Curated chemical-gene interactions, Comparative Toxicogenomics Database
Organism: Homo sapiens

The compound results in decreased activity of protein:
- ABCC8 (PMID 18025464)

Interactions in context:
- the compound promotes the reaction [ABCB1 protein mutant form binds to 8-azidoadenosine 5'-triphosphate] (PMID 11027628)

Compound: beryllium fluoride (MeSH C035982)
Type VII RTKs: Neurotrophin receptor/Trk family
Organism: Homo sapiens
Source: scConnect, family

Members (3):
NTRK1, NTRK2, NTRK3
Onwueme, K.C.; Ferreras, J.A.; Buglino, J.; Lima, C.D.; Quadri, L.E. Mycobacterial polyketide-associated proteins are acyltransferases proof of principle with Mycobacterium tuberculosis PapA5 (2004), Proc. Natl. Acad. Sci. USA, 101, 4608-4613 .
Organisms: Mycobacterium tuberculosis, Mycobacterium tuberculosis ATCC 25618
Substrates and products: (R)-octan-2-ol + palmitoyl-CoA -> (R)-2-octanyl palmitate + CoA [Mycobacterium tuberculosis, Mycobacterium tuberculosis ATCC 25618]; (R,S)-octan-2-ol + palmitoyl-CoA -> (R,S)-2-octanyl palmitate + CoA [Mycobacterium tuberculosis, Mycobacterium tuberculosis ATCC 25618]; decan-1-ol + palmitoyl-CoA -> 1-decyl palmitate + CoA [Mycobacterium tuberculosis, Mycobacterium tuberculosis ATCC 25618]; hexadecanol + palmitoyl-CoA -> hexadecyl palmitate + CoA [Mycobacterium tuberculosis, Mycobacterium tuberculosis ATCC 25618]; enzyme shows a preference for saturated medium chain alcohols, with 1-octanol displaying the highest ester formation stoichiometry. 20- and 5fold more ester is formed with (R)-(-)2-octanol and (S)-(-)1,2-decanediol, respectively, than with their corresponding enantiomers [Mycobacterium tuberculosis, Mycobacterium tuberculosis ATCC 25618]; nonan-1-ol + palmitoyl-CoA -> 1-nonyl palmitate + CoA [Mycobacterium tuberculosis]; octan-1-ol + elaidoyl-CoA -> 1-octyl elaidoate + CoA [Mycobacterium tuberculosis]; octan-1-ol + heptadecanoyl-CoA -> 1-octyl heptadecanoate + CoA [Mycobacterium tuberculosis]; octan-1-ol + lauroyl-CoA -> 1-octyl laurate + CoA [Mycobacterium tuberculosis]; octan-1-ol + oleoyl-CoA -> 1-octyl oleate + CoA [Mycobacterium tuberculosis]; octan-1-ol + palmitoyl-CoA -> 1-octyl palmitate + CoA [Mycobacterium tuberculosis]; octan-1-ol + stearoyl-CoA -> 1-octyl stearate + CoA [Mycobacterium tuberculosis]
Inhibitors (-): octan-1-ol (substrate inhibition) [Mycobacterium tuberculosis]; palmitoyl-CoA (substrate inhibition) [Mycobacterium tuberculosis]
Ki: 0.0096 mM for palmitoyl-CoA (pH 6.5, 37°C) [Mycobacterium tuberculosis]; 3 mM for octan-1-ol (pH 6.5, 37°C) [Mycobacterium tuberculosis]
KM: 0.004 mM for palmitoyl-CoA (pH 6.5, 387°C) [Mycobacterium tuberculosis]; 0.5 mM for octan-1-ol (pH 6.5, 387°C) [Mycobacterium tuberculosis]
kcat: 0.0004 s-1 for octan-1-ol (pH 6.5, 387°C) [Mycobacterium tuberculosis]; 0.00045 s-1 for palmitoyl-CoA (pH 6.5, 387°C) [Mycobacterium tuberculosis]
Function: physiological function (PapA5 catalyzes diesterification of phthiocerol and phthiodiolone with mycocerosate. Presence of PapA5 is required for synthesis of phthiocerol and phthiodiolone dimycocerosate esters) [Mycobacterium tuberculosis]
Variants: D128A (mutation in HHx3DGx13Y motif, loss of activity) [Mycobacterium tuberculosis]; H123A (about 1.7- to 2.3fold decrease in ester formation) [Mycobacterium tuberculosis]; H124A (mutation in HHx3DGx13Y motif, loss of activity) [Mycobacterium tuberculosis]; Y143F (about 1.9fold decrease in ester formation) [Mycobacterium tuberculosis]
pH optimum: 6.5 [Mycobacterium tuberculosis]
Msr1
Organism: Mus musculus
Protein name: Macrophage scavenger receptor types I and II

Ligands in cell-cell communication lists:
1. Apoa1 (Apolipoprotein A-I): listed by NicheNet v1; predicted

• WHAT THE EXERCISE ASKS
Taking the line with "pH optimum: 6.5 [Mycobacterium tuberculosis]" as the start and the last line of the data above as the end, write out those two lines and every line between them exactly, and only those.

• ANSWER SECTION
pH optimum: 6.5 [Mycobacterium tuberculosis]
Msr1
Organism: Mus musculus
Protein name: Macrophage scavenger receptor types I and II

Ligands in cell-cell communication lists:
1. Apoa1 (Apolipoprotein A-I): listed by NicheNet v1; predicted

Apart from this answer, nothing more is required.